Now what is P( what happened)? We have to find the probability of “What happened” given our prior knowledge, that is at the beginning of the game. Or more clearly, what is the probability that I would have chosen door 1, and then Monty would have revealed door 3 to be having a goat?
Let’s find out this probability using 3 disjoint events. That is 3 disjoint configurations. “What happened”, could not have happened if config 3 was the case. “What happened” could have happened with 1 probability if config 2 was the case. However, config 2 has ¹⁄₃ probability. What happened could have happened with ¹⁄₂ probability if config 1 were the case, however, config 1 itself has ¹⁄₃ probability.

Hence net probability of “What happened” given our prior beliefs is
(¹⁄₂)*(¹⁄₃) + 1 * (¹⁄₃) = ¹⁄₂.

So, we see that
\begin{align} P(what\ happened \mid Car\ behind\ door\ 1) = P(what\ happened). \end{align}
They cancel out on RHS of (2) and we are left with:
\begin{align} P(Car\ behind\ door\ 1 \mid what\ happened) = P(Car\ behind\ door\ 1) \end{align}
So, now we know why the probability stays the same even after revelation.

Now,

\begin{align} \hspace{-110pt}P( Car\ behind\ door\ 1 \mid what\ happened) + P( Car\ behind\ door 2 \mid what\ happened) + P( Car\ behind\ door\ 3 \mid what\ happened) = 1. \end{align} But, \begin{align} P( Car\ behind\ door\ 3 \mid what\ happened) = 0 \end{align} So, P( Car behind door 2 | what happened) = ²⁄₃.

Hence we should switch.

Intuitively why switching is better [taken from betterexplained]

Let’s see why removing doors makes switching attractive.

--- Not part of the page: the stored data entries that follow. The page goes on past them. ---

A KEGG organism pathway
Organism: Aricia agestis (brown argus) (Eukaryotes > Animals > Insects > Lepidoptera)

## Reactions
* Nicotinate D-ribonucleotide <=> Deamino-NAD+. ATP + Nicotinate D-ribonucleotide <=> Diphosphate + Deamino-NAD+ (R03005, EC 2.7.7.1, 2.7.7.18). Catalysed by nicotinamide mononucleotide adenylyltransferase: Nmnat (121737642).
* Deamino-NAD+ => NAD+. ATP + Deamino-NAD+ + L-Glutamine + H2O <=> AMP + Diphosphate + NAD+ + L-Glutamate (R00257, EC 6.3.5.1). Catalysed by NAD+ synthase (glutamine-hydrolysing): Nadsyn (121728822).
* Nicotinate D-ribonucleotide <=> Nicotinate. Nicotinate D-ribonucleotide + Diphosphate + ADP + Orthophosphate <=> Nicotinate + 5-Phospho-alpha-D-ribose 1-diphosphate + ATP + H2O + H+ (R01724, EC 6.3.4.21). Catalysed by nicotinate phosphoribosyltransferase: Naprt (121730131).
* Nicotinate D-ribonucleotide => Nicotinate D-ribonucleoside. Nicotinate D-ribonucleotide + H2O <=> Nicotinate D-ribonucleoside + Orthophosphate (R03346, EC 3.1.3.5). Catalysed by 5'-nucleotidase: 121725930, Nt5b (121733812).
* Nicotinate D-ribonucleoside <=> Nicotinate. Nicotinate D-ribonucleoside + Orthophosphate <=> Nicotinate + alpha-D-Ribose 1-phosphate + H+ (R02295, EC 2.4.2.1). Catalysed by purine-nucleoside phosphorylase: 121738677.
* Nicotinate D-ribonucleoside => Nicotinate D-ribonucleotide. Nicotinate D-ribonucleotide + ADP <=> Nicotinate D-ribonucleoside + ATP (R03347, EC 2.7.1.173). Catalysed by nicotinamide/nicotinate riboside kinase: 121727791.
* NAD+ => Nicotinamide. NAD+ + H2O <=> Nicotinamide + ADP-ribose (R00102, EC 3.2.2.6). Catalysed by NAD(+) hydrolase SARM1: Sarm (121732130).
* Nicotinamide D-ribonucleotide <=> NAD+. ATP + Nicotinamide D-ribonucleotide <=> Diphosphate + NAD+ (R00137, EC 2.7.7.1, 2.7.7.18). Catalysed by nicotinamide mononucleotide adenylyltransferase: Nmnat.
* NAD+ => NADP+. ATP + NAD+ <=> ADP + NADP+ (R00104, EC 2.7.1.23). Catalysed by NAD+ kinase: Nadk2 (121739639), 121735252.
* NAD+ => Nicotinamide. NAD+ + Histone N6-acetyl-L-lysine + H2O <=> Nicotinamide + Histone-L-lysine + O-Acetyl-ADP-ribose + H+ (R10633, EC 2.3.1.286). Catalysed by NAD-dependent protein deacetylase sirtuin 2: Sirt2 (121726437); NAD-dependent protein deacetylase/lipoamidase sirtuin 4: Sirt4 (121727744); NAD-dependent protein deacetylase sirtuin 5: 121726789; NAD-dependent protein deacetylase sirtuin 6: Sirt6 (121734139); NAD-dependent protein deacetylase sirtuin 7: Sirt7 (121732404).
* NAD+ => Nicotinamide. NAD+ + Protein N6-acetyl-L-lysine + H2O <=> Nicotinamide + Protein lysine + O-Acetyl-ADP-ribose + H+ (R10634, EC 2.3.1.286). Catalysed by NAD-dependent protein deacetylase sirtuin 2: Sirt2; NAD-dependent protein deacetylase/lipoamidase sirtuin 4: Sirt4; NAD-dependent protein deacetylase sirtuin 5: 121726789; NAD-dependent protein deacetylase sirtuin 6: Sirt6; NAD-dependent protein deacetylase sirtuin 7: Sirt7.
* NAD+ <=> NADP+. NADPH + NAD+ + H+ <=> NADP+ + NADH + H+ (R13176, EC 7.1.1.1). Catalysed by proton-translocating NAD(P)+ transhydrogenase: Esyt2 (121729699).
* Nicotinamide D-ribonucleotide => Nicotinamide-beta-riboside. Nicotinamide D-ribonucleotide + H2O <=> Nicotinamide-beta-riboside + Orthophosphate (R02323, EC 3.1.3.5). Catalysed by 5'-nucleotidase: 121725930, Nt5b.
* Nicotinamide-beta-riboside <=> Nicotinamide. Nicotinamide-beta-riboside + Orthophosphate <=> Nicotinamide + alpha-D-Ribose 1-phosphate (R02294, EC 2.4.2.1). Catalysed by purine-nucleoside phosphorylase: 121738677.
* Nicotinamide-beta-riboside => Nicotinamide D-ribonucleotide. ATP + Nicotinamide-beta-riboside <=> ADP + Nicotinamide D-ribonucleotide (R02324, EC 2.7.1.22). Catalysed by nicotinamide/nicotinate riboside kinase: 121727791.

The pathway described above: Nicotinate and nicotinamide metabolism - Aricia agestis (brown argus)
KEGG pathway aage00760
Class: Metabolism > Metabolism of cofactors and vitamins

Instead of the regular game, imagine this variant:
1. There are 100 doors to pick from in the beginning
2. You pick one door
* Monty looks at the 99 others, finds the goats, and opens all but 1
Do you stick with your original door (¹⁄₁₀₀), or the other door, which was filtered from 99?

It’s a bit clearer: Monty is taking a set of 99 choices and improving them by removing 98 goats. When he’s done, he has the top door out of 99 for you to pick.

Your decision: Do you want a random door out of 100 (initial guess) or the best door out of 99? Said another way, do you want 1 random chance or the best of 99 random chances?

We’re starting to see why Monty’s actions help us. He’s letting us choose between a generic, random choice and a curated, filtered choice. Filtered is better.

Summary

We looked at the Monty Hall problem, important points:

1. Always account for information change.
   
2. While assigning probabilities, always check if the events are equiprobable or not.
   
3. Bayesian approach is a principled approach for posterior inference(updating belief after seeing new information). We just need to apply it properly.

Asides

1. For another puzzle in probability basics see Two Envelopes Problem.
   
2. Bayesian approach fits nicely into machine learning. A model needs to update its belief accordingly, upon seeing new data. This is called the problem of posterior inference.
   

3. It also enables us to have a measure of uncertainty in our beliefs. This is more powerful than just knowing which is the more suitable choice.
   

4. See this nature article for an intro to Probabilistic Machine Learning.